● **ABOUT THIS TASK**:
A complete answer includes every line below with the word "acylglycerophosphotidate".

● **Extracted records**:
_ _ _
Tyrosine metabolism in Bordetella parapertussis Bpp5
Subsystem of EMBL GEMs Bordetella parapertussis Bpp5, a genome-scale metabolic model of Bordetella parapertussis Bpp5. It holds 7 reactions and 8 genes.
The model file names no subsystems; reactions are grouped by the subsystem or pathway that their identifiers have in BiGG, VMH, KEGG or MetaCyc.

1. 4 Hydroxyphenylpyruvateoxygen oxidoreductase (34HPPOR), EC 1.13.11.27
   3-(4-Hydroxyphenyl)pyruvate + O2 -> CO2 + Homogentisate  (cytosol)
   Genes: YP_006894926.1

2. Homogentisateoxygen 1 2 oxidoreductase  decyclizing (HGNTOR), EC 1.13.11.5
   O2 + Homogentisate -> H+ + 4 Maleylacetoacetate  (cytosol)
   Genes: YP_006894856.1

3. Maleylacetoacetate isomerase (MACACI), EC 5.2.1.2
   4 Maleylacetoacetate -> 4 Fumarylacetoacetate  (cytosol)
   Genes: YP_006896835.1

4. Fumarylacetoacetase (FUMAC), EC 3.7.1.2
   H2O + 4 Fumarylacetoacetate -> Acetoacetate + Fumarate + H+  (cytosol)
   Genes: YP_006894855.1

5. 4 carboxy 2 hydroxymuconate 6 semialdehyde dehydrogenase (4C2HM6SADH), EC 1.2.1.60
   H2O + NAD+ + 2-Hydroxy-5-carboxymethylmuconate-Semialdehyde -> 2 H+ + NADH + 5-Carboxymethyl-2-hydroxymuconate  (cytosol)

6. 2-hydroxyhepta-2,4-diene-1,7-dioate isomerase (HHDDI)
   2-Hydroxyhepta-2-4-dienedioate <-> 2-Oxohept-3-ene-1,7-dioate  (cytosol)
   Genes: YP_006894732.1 or YP_006894733.1 or YP_006896937.1

7. 2-oxo-hept-3-ene-1,7-dioate hydratase (OHEDH), EC 4.2.1.-
   H2O + 2-Oxohept-3-ene-1,7-dioate -> 2,4-Dihydroxyhept-2-enedioate  (cytosol)
   Genes: YP_006895329.1
Amino acid metabolism > amino acid racemization > PLP-dependent serine racemase
Oropetium thomaeum, MapMan bin assignment (PLAZA 5.0)

Identifier: 4.3.1
Parent terms: is a Amino acid metabolism > amino acid racemization

Genes assigned to this bin (1):
- Ot_Chr6_g12327
131. anteisoheptadecanoyl-CDPdiacylglycerol:sn-glycerol-3-phosphate 3-phosphatidyltransferase, EC 2.7.8.5
   Glycerol-3-phosphate + CDP-1,2-dianteisoheptadecanoylglycerol -> CMP + Dianteisoheptadecanoylphosphatidylglycerophosphate  (cytosol)

132. anteisoheptadecanoyl-Phosphatidylglycerophosphate phosphohydrolase, EC 3.1.3.27
   H2O + Dianteisoheptadecanoylphosphatidylglycerophosphate -> Phosphate + H+ + Dianteisoheptadecanoylphosphatidylglycerol  (cytosol)

133. isotetradecanoyl-CDPdiacylglycerol:sn-glycerol-3-phosphate 3-phosphatidyltransferase, EC 2.7.8.5
   Glycerol-3-phosphate + CDP-1,2-diisotetradecanoylglycerol -> CMP + Diisotetradecanoylphosphatidylglycerophosphate  (cytosol)

134. isotetradecanoyl-Phosphatidylglycerophosphate phosphohydrolase, EC 3.1.3.27
   H2O + Diisotetradecanoylphosphatidylglycerophosphate -> Phosphate + H+ + Diisotetradecanoylphosphatidylglycerol  (cytosol)

135. isopentadecanoyl-CDPdiacylglycerol:sn-glycerol-3-phosphate 3-phosphatidyltransferase, EC 2.7.8.5
   Glycerol-3-phosphate + CDP-1,2-diisopentadecanoylglycerol -> CMP + Diisopentadecanoylphosphatidylglycerophosphate  (cytosol)

136. isopentadecanoyl-Phosphatidylglycerophosphate phosphohydrolase, EC 3.1.3.27
   H2O + Diisopentadecanoylphosphatidylglycerophosphate -> Phosphate + H+ + Diisopentadecanoylphosphatidylglycerol  (cytosol)

137. anteisopentadecanoyl-CDPdiacylglycerol:sn-glycerol-3-phosphate 3-phosphatidyltransferase, EC 2.7.8.5
   Glycerol-3-phosphate + CDP-1,2-dianteisopentadecanoylglycerol -> CMP + Dianteisopentadecanoylphosphatidylglycerophosphate  (cytosol)

138. anteisopentadecanoyl-Phosphatidylglycerophosphate phosphohydrolase, EC 3.1.3.27
   H2O + Dianteisopentadecanoylphosphatidylglycerophosphate -> Phosphate + H+ + Dianteisopentadecanoylphosphatidylglycerol  (cytosol)

139. isohexadecanoyl-CDPdiacylglycerol:sn-glycerol-3-phosphate 3-phosphatidyltransferase, EC 2.7.8.5
   Glycerol-3-phosphate + CDP-1,2-diisohexadecanoylglycerol -> CMP + Diisohexadecanoylphosphatidylglycerophosphate  (cytosol)

140. isohexadecanoyl-Phosphatidylglycerophosphate phosphohydrolase, EC 3.1.3.27
   H2O + Diisohexadecanoylphosphatidylglycerophosphate -> Phosphate + H+ + Diisohexadecanoylphosphatidylglycerol  (cytosol)

141. Lysophospholipase L1 (2-acylglycerophosphotidate, n-C14:1) (periplasm), EC 3.1.1.5
   H2O + 1-tetradec-7-enoyl-sn-glycerol 3-phosphate -> H+ + Glycerol-3-phosphate + tetradecenoate  (cytosol)

142. Lysophospholipase L1 (2-acylglycerophosphotidate, n-C12:0) (periplasm), EC 3.1.1.5
   H2O + 1-dodecanoyl-sn-glycerol 3-phosphate -> H+ + Glycerol-3-phosphate + ddca  (cytosol)

143. Phospholipase A2 (phosphatidylglycerol, n-C12:0) (periplasm), EC 3.1.1.4
   H2O + Phosphatidylglycerol didodecanoyl -> H+ + ddca + 1-Acyl-sn-glycero-3-phosphoglycerol dodecanoyl  (cytosol)

144. Lysophospholipase L1 (2-acylglycerophosphoglycerol, n-C12:0) (periplasm), EC 3.1.1.5
   H2O + 1-Acyl-sn-glycero-3-phosphoglycerol dodecanoyl -> H+ + ddca + Glycerophosphoglycerol  (cytosol)

145. Phosphatidylserine syntase (n-C12:0), EC 2.7.8.8
   L-Serine + CDP-1,2-didodecanoylglycerol -> CMP + H+ + phosphatidylserine didodecanoyl  (cytosol)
_ _ _
● **RESULT OF THIS EXERCISE**:
141. Lysophospholipase L1 (2-acylglycerophosphotidate, n-C14:1) (periplasm), EC 3.1.1.5
142. Lysophospholipase L1 (2-acylglycerophosphotidate, n-C12:0) (periplasm), EC 3.1.1.5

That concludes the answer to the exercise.